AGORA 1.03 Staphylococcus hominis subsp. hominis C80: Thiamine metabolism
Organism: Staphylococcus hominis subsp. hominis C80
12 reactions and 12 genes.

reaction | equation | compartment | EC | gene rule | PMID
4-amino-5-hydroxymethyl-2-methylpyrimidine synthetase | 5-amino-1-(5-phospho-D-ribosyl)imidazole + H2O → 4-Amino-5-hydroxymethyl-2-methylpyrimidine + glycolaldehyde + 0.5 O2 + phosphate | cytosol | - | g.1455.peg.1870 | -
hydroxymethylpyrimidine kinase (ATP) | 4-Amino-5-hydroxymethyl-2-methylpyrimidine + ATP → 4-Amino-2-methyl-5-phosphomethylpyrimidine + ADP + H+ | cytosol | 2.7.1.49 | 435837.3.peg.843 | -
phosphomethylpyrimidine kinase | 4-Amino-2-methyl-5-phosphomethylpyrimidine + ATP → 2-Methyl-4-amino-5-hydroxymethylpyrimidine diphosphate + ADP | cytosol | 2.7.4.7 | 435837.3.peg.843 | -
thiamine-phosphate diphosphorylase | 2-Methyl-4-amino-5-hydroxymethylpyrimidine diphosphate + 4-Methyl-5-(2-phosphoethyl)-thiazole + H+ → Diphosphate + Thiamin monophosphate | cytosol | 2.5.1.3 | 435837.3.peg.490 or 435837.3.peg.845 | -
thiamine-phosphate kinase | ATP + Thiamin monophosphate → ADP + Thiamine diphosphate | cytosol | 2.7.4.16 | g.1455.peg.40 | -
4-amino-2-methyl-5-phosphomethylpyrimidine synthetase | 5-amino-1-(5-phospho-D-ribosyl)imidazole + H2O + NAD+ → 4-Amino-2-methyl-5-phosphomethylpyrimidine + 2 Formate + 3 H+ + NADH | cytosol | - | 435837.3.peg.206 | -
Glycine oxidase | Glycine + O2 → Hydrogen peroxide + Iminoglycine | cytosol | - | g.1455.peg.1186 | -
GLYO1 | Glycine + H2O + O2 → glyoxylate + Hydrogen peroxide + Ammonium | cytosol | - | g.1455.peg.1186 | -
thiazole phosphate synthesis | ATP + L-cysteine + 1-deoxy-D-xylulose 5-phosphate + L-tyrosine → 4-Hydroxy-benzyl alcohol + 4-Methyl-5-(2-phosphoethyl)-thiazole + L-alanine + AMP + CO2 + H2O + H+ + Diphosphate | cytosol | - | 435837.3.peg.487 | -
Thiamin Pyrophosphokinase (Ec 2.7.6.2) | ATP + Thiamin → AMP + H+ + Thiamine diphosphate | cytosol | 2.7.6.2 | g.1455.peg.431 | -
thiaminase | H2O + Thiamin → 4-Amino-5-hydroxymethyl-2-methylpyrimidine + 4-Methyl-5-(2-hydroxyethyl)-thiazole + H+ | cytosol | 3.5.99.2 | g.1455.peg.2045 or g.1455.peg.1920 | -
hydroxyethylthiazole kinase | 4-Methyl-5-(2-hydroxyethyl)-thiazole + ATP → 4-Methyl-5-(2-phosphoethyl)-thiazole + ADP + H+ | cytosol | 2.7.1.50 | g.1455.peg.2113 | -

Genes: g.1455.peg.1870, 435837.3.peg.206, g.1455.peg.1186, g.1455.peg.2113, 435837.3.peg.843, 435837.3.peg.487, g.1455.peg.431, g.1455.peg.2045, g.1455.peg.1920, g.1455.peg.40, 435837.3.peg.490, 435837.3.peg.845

==

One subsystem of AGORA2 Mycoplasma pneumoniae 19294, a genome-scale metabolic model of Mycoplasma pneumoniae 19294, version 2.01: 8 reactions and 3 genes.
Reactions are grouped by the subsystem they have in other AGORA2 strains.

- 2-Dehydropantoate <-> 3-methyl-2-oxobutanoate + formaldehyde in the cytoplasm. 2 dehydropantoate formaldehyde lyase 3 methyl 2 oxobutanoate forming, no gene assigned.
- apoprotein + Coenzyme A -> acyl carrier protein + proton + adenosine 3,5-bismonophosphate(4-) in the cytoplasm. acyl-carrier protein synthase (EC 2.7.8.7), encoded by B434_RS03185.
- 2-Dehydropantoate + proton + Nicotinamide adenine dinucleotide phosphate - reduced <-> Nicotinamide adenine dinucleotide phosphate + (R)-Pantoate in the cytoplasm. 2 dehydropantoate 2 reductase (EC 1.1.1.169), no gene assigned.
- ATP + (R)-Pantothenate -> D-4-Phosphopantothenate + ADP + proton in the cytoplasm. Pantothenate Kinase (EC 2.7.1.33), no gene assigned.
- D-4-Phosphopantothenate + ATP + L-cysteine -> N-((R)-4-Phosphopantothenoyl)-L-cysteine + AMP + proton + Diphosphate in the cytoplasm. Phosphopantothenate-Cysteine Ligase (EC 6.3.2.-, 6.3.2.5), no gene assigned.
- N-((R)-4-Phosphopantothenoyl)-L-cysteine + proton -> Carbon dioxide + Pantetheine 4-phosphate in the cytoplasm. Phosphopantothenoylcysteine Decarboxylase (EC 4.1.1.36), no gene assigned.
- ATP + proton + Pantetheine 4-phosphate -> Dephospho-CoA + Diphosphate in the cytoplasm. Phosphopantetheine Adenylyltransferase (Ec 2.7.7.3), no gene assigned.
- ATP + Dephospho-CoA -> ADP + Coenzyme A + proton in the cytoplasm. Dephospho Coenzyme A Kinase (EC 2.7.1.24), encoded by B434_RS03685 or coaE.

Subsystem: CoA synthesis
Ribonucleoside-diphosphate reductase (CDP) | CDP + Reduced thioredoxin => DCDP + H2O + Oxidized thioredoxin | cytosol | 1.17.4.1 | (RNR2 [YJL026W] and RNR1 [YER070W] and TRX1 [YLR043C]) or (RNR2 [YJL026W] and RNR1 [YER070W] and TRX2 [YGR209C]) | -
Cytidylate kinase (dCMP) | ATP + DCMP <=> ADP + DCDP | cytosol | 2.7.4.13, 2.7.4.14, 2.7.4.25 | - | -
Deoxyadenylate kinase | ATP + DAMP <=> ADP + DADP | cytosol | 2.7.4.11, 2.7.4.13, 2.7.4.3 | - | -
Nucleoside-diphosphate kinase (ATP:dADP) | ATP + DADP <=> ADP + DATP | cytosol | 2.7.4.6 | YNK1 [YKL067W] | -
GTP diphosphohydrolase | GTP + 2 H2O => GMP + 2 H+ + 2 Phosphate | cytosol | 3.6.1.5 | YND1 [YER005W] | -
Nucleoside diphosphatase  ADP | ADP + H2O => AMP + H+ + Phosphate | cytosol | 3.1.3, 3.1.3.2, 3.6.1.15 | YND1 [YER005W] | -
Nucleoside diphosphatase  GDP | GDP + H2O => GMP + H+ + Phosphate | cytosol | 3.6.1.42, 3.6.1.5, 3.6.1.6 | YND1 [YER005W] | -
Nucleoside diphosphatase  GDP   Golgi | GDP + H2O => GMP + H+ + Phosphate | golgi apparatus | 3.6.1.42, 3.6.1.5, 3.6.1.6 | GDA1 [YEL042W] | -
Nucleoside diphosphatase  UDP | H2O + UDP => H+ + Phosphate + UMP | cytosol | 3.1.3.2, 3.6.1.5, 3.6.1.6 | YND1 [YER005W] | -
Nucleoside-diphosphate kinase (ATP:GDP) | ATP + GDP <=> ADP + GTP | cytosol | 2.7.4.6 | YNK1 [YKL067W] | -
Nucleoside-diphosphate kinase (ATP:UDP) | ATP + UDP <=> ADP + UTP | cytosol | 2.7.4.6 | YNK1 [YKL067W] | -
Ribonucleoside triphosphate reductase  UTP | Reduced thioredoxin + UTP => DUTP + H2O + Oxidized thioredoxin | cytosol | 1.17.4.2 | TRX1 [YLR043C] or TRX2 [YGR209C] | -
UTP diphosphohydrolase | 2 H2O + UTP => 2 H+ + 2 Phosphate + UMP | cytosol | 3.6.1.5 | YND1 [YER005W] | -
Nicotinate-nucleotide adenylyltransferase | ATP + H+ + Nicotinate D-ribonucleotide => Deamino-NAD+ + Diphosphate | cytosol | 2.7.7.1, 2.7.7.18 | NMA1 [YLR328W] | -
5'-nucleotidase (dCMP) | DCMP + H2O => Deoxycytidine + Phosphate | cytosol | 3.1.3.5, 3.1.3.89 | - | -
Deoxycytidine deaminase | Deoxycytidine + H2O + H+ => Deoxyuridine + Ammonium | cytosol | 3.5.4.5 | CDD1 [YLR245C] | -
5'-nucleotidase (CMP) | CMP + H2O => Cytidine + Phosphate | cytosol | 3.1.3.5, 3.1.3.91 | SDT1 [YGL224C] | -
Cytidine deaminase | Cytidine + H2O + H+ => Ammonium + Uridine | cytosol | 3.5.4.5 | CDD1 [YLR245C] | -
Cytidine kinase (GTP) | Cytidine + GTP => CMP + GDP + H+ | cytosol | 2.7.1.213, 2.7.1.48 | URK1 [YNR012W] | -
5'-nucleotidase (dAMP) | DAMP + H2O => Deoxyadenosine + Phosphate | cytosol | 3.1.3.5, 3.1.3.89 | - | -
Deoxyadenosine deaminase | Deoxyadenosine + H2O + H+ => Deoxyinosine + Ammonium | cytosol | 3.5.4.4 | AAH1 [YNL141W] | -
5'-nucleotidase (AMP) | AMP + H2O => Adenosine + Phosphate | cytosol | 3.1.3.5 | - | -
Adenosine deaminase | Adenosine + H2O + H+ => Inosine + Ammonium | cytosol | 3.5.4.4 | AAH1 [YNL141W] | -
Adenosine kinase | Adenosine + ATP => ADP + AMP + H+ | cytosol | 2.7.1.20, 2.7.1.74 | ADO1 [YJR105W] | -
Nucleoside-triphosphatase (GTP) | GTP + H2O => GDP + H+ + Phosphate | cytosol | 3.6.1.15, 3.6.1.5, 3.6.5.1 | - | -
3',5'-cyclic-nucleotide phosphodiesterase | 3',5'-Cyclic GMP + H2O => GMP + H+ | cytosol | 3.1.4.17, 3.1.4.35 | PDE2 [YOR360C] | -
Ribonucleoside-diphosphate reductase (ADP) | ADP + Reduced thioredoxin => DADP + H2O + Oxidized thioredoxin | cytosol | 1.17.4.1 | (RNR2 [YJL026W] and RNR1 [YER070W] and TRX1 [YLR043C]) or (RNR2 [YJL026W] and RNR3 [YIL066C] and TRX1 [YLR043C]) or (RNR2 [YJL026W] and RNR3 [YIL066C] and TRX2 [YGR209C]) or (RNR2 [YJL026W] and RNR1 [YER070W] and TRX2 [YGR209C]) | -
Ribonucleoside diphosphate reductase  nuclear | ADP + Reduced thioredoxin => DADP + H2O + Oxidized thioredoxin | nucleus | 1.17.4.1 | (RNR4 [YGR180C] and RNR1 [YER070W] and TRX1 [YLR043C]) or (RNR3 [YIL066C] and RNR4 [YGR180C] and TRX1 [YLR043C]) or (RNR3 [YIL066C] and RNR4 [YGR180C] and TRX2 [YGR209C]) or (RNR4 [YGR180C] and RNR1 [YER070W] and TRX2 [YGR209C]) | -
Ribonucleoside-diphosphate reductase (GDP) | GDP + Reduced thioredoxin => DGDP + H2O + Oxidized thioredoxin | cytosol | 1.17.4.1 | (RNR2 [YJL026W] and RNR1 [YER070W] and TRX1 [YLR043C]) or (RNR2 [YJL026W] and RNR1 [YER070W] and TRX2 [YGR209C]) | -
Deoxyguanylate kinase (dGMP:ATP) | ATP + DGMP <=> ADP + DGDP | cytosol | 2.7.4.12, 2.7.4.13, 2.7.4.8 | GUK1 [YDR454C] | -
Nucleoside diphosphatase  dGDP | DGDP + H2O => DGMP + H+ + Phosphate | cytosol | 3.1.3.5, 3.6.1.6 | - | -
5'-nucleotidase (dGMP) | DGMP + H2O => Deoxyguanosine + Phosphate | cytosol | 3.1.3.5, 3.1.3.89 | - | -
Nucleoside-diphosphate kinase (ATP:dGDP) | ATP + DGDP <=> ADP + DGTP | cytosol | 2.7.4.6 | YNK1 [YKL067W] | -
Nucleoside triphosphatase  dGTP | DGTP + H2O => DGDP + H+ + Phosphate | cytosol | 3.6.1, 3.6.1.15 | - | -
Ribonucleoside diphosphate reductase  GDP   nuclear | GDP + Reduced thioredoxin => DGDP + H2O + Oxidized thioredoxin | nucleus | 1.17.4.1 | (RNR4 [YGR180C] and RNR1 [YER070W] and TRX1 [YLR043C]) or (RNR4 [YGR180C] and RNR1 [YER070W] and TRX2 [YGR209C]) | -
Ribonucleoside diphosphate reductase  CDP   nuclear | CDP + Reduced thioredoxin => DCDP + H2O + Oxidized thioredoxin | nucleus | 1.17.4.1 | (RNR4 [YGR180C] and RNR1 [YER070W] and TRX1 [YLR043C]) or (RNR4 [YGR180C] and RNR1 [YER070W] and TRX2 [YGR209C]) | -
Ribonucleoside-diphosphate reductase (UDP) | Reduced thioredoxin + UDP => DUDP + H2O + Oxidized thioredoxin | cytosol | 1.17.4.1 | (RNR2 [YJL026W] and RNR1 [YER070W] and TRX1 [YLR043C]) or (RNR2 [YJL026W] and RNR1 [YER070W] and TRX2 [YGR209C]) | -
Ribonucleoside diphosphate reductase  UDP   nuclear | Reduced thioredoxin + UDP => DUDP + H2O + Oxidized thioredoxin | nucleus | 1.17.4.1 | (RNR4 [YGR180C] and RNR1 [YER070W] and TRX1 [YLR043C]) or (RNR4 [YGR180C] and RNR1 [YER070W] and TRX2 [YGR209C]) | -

## Your task
For the string "ribosyl", go through the entries above and copy each line where it occurs.

## Answer to the problem
4-amino-5-hydroxymethyl-2-methylpyrimidine synthetase | 5-amino-1-(5-phospho-D-ribosyl)imidazole + H2O → 4-Amino-5-hydroxymethyl-2-methylpyrimidine + glycolaldehyde + 0.5 O2 + phosphate | cytosol | - | g.1455.peg.1870 | -
4-amino-2-methyl-5-phosphomethylpyrimidine synthetase | 5-amino-1-(5-phospho-D-ribosyl)imidazole + H2O + NAD+ → 4-Amino-2-methyl-5-phosphomethylpyrimidine + 2 Formate + 3 H+ + NADH | cytosol | - | 435837.3.peg.206 | -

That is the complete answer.